Genetic characterization of partial resistance and comparative strategies for improvement of host-resistance to multiple foliar pathogens of maize

Foliar diseases are important biotic constraints limiting maize production globally. Northern corn leaf blight (NCLB) incited by Exserohilum turcicum, gray leaf spot (GLS) incited by Cercospora zeae-maydis and maize streak incited by maize streak virus (MSV), are among the most destructive. Most of the maize foliar diseases are managed by means of quantitative partial resistance. Quantitative trait loci (QTL) conditioning partial-resistance to these pathogens have been identified. Validation of candidate QTL conferring partial resistance would present marker-assisted selection as a potentially viable strategy to improve host resistance. We were interested in determining the usefulness of molecular markers linked to consensus QTL controlling partial-resistance systems for improving the overall resistance level. We examined QTL for NCLB in chromosomal bins 3.06, 5.04 and 8.06; GLS QTL in bins 2.09 and 4.08; and a consensus MSV QTL in bin 1.04 as potential targets for selection in improving host resistance. We also examined the effectiveness of different selection strategies for the purpose of pyramiding resistance loci to these diseases. Field evaluations and subsequent selections were conducted independently for each disease in a population of 410 F_2:3 lines derived from hybridization between inbred line CML202 with known resistance to NCLB and MSV, and VP31 a breeding line with known resistance to GLS. Maize streak evaluations were conducted in Zimbabwe, GLS tests were performed in Ohio, and NCLB evaluations were conducted in Uganda and Ohio. Genetic gains were calculated for simultaneous improvement of partial resistance following phenotype-based, marker-based, combined phenotype- and marker-based selection (MAS index), and random selection.
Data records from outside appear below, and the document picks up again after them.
Text mining of the figure suggests these Homo sapiens genes: CD40, EGFR, BCR, F3, PPARA, TRAF3, RHOH, KRAS, PTEN, ITGA7, PIK3R1, PI3, MED12, MTOR, NPM1, NUTM1, ELF4, IKBKB

Caption: Biological pathways associated with non-synonymously mutated genes in TCL1 mice. a Mutated genes are shown in red, TCL1 in blue, COSMIC-CGC genes in italic. b Table showing mutated genes from (a) affecting different biological pathways in primary and transplanted TCL1 mice. Boxes on the y-axis represent sequential transplantation. Mapping of mutated genes to biological pathways was performed using Ingenuity Pathway Analysis tool, IPA (QIAGEN)
Paper: Exome sequencing of the TCL1 mouse model for CLL reveals genetic heterogeneity and dynamics during disease development. Nadja Zaborsky, et al. Leukemia. 2019;33(4):957-968. PMC6477797, F6
Pathway figure: Biological pathways associated with non-synonymously mutated genes in TCL1 mice
Metabolic pathway of honokiol in cells that use a ras signaling schema
Honokiol, a Multifunctional Antiangiogenic and Antitumor Agent. Levi E. Fried, et al. Antioxid Redox Signal. 2009 May;11(5):1139-1148. PMC2842137, F1

Metabolic pathway of honokiol in cells that use a ras signaling schema. Honokiol acts on the ras-Rhoa complex to inhibit PLD expression. The inhibition of PLD expression then causes consequential apoptosis in cells. Honokiol can also act on cyclophilin D, via a loss of the p16ink4a pathway, which can induce necrosis or autophagy via two distinct pathways. The first is the cyclophilin D effect to upregulate Jnk1, causing bcl2 to phosphorylate, causing autophagy. The second is the effect on WT p53 and bcl2, which leads to mitochondrial permeability via the transition pore. The second route leads the breakdown of the cellular system and necrosis.
conserved hypothetical protein (PA0069)

Organism: Pseudomonas aeruginosa PAO1
Location: Cytoplasmic
Specific function: catalytic activity, iron-sulfur cluster binding

Gene Ontology:
Function: catalytic activity; iron-sulfur cluster binding
MNXR170858: reaction in the MetaNetX namespace

Reaction: N-(acetyl)-sphing-4-enine (MNXM1107513) + 1-octadecanoyl-2-(5Z,8Z,11Z,14Z-eicosatetraenoyl)-sn-glycero-3-phosphocholine (MNXM739502) = 2-(5Z,8Z,11Z,14Z)-eicosatetraenoyl-sn-glycero-3-phosphocholine (MNXM1369680) + 1-octadecanoyl-N-(acetyl)-sphing-4-enine (MNXM146051)
Mass and charge balanced.
Compounds:
- N-(acetyl)-sphing-4-enine (MNXM1107513; chebi:46979), C20H39NO3, charge 0, SMILES CCCCCCCCCCCCC/C=C/[C@@H](O)[C@H](CO)NC(C)=O
- 1-octadecanoyl-2-(5Z,8Z,11Z,14Z-eicosatetraenoyl)-sn-glycero-3-phosphocholine (MNXM739502; chebi:74965), C46H84NO8P, charge 0, SMILES CCCCC/C=C\C/C=C\C/C=C\C/C=C\CCCC(=O)O[C@H](COC(=O)CCCCCCCCCCCCCCCCC)COP(=O)([O-])OCC[N+](C)(C)C
- 2-(5Z,8Z,11Z,14Z)-eicosatetraenoyl-sn-glycero-3-phosphocholine (MNXM1369680; chebi:76079), C28H50NO7P, charge 0, SMILES CCCCC/C=C\C/C=C\C/C=C\C/C=C\CCCC(=O)O[C@H](CO)COP(=O)([O-])OCC[N+](C)(C)C
- 1-octadecanoyl-N-(acetyl)-sphing-4-enine (MNXM146051; chebi:76074), C38H73NO4, charge 0, SMILES CCCCCCCCCCCCC/C=C/[C@@H](O)[C@H](COC(=O)CCCCCCCCCCCCCCCCC)NC(C)=O

The same reaction in each source database:
- Rhea 57120: 1-octadecanoyl-2-(5Z,8Z,11Z,14Z-eicosatetraenoyl)-sn-glycero-3-phosphocholine + N-(acetyl)-sphing-4-enine = 1-octadecanoyl-N-(acetyl)-sphing-4-enine + 2-(5Z,8Z,11Z,14Z)-eicosatetraenoyl-sn-glycero-3-phosphocholine
References:
Brown, D.D., 1997. The role of thyroid hormone in zebrafish and axolotl development. Proceedings of the National Academy of Sciences of the United States of America 94, 13011-13016.
Cavallin, J.E., Ankley, G.T., Blackwell, B.R., Blanksma, C.A., Fay, K.A., Jensen, K.M., Kahl, M.D., Knapen, D., Kosian, P.A., Poole, S.T., Randolph, E.C., Schroeder, A.L., Vergauwen, L., Villeneuve, D.L., 2017. Impaired swim bladder inflation in early life stage fathead minnows exposed to a deiodinase inhibitor, iopanoic acid. Environmental Toxicology and Chemistry 36, 2942-2952.
Godfrey, A., Hooser, B., Abdelmoneim, A., Horzmann, K.A., Freemanc, J.L., Sepulveda, M.S., 2017. Thyroid disrupting effects of halogenated and next generation chemicals on the swim bladder development of zebrafish. Aquatic Toxicology 193, 228-235.
Li W, Zha J, Yang L, Li Z, Wang Z. Regulation of thyroid hormone related genes mRNA expression by exogenous T₃ in larvae and adult Chinese rare minnow (Gobiocypris rarus). Environ Toxicol Pharmacol. 2011 Jan;31(1):189-97. doi: 10.1016/j.etap.2010.10.007.
Liu, Y.W., Chan, W.K., 2002. Thyroid hormones are important for embryonic to larval transitory phase in zebrafish. Differentiation 70, 36-45.
McMenamin, S.K., Parichy, D.M., 2013. Metamorphosis in Teleosts. Animal Metamorphosis 103, 127-165.
Nagabhushana A, Mishra RK. 2016. Finding clues to the riddle of sex determination in zebrafish. Journal of Biosciences. 41(1):145-155.
Nelson KR, Schroeder AL, Ankley GT, Blackwell BR, Blanksma C, Degitz SJ, Flynn KM, Jensen KM, Johnson RD, Kahl MD, Knapen D, Kosian PA, Milsk RY, Randolph EC,Saari T, Stinckens E, Vergauwen L, Villeneuve DL. Impaired anterior swim bladder inflation following exposure to the thyroid peroxidase inhibitor 2-mercaptobenzothiazole part I: Fathead minnow. Aquat Toxicol. 2016 Apr;173:192-203. doi: 10.1016/j.aquatox.2015.12.024.
Olmstead AW, Villeneuve DL, Ankley GT, Cavallin JE, Lindberg-Livingston A, Wehmas LC, Degitz SJ. 2011. A method for the determination of genetic sex in the fathead minnow, pimephales promelas, to support testing of endocrine-active chemicals. Environmental Science & Technology. 45(7):3090-3095.
Reinwald H, Konig A, Ayobahan SU, Alvincz J, Sipos L, Gockener B, Bohle G, Shomroni O, Hollert H, Salinas G et al. 2021. Toxicogenomic fin(ger)prints for thyroid disruption aop refinement and biomarker identification in zebrafish embryos. Science of the Total Environment. 760.
Stinckens, E., Vergauwen, L., Blackwell, B.R., Anldey, G.T., Villeneuve, D.L., Knapen, D., 2020. Effect of Thyroperoxidase and Deiodinase Inhibition on Anterior Swim Bladder Inflation in the Zebrafish. Environmental Science & Technology 54, 6213-6223.
Stinckens, E., Vergauwen, L., Schroeder, A., Maho, W., Blackwell, B., Witters, H., Blust, R., Ankley, G., Covaci, A., Villeneuve, D., Knapen, D., 2016. Impaired anterior swim bladder inflation following exposure to the thyroid peroxidase inhibitor 2-mercaptobenzothiazole part II: Zebrafish. Aquatic Toxicology 173, 204-217.
Uchida, D., Yamashita, M., Kitano, T., Iguchi, T., 2002. Oocyte apoptosis during the transition from ovary-like tissue to testes during sex differentiation of juvenile zebrafish. Journal of Experimental Biology 205, 711-718.
van Aerle R, Runnalls TJ, Tyler CR. 2004. Ontogeny of gonadal sex development relative to growth in fathead minnow. Journal of Fish Biology. 64(2):355-369.Zeng FX, Sherry JP, Bols NC. 2016. Evaluating the toxic potential of benzothiazoles with the rainbow trout cell lines, rtgill-w1 and rtl-w1. Chemosphere. 155:308-318.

Narrow-sense heritability estimates were 0.22, 0.25 and 0.39 for MSV, NCLB and GLS, respectively. Analysis of gene action using orthogonal contrasts showed mostly dominant gene action for NCLB, GLS and MSV. For NCLB, resistance due to presence of alleles from QTL in bins 3.06 and 5.04 was detected across two seasons. The chromosomal region in bin 4.08 for GLS resistance was significant (0.0001 ≤ P ≤ 0.0395) across seasons using late-season disease assessments. The major locus conferring resistance to MSV on chromosome 1 was significant (P<0.05) for resistance across seasons and explained 23% of phenotypic variations in the F_2:4 generation. Phenotypic values associated with flanking markers at each locus based on interval analysis indicated that QTL in bin 4.08 for GLS, bin 1.04 for MSV, and bins 3.06 and 5.04 for NCLB significantly reduced disease severity. Our results validated the position and effect of four out of six QTL controlling partial resistance to these pathogens. This was consistent with the presence of homozygous alleles from the resistant parent. These results point out the need for validation of QTL in new populations and the potential of using marker-assisted selection for pyramiding resistance to several pathogens using target QTL.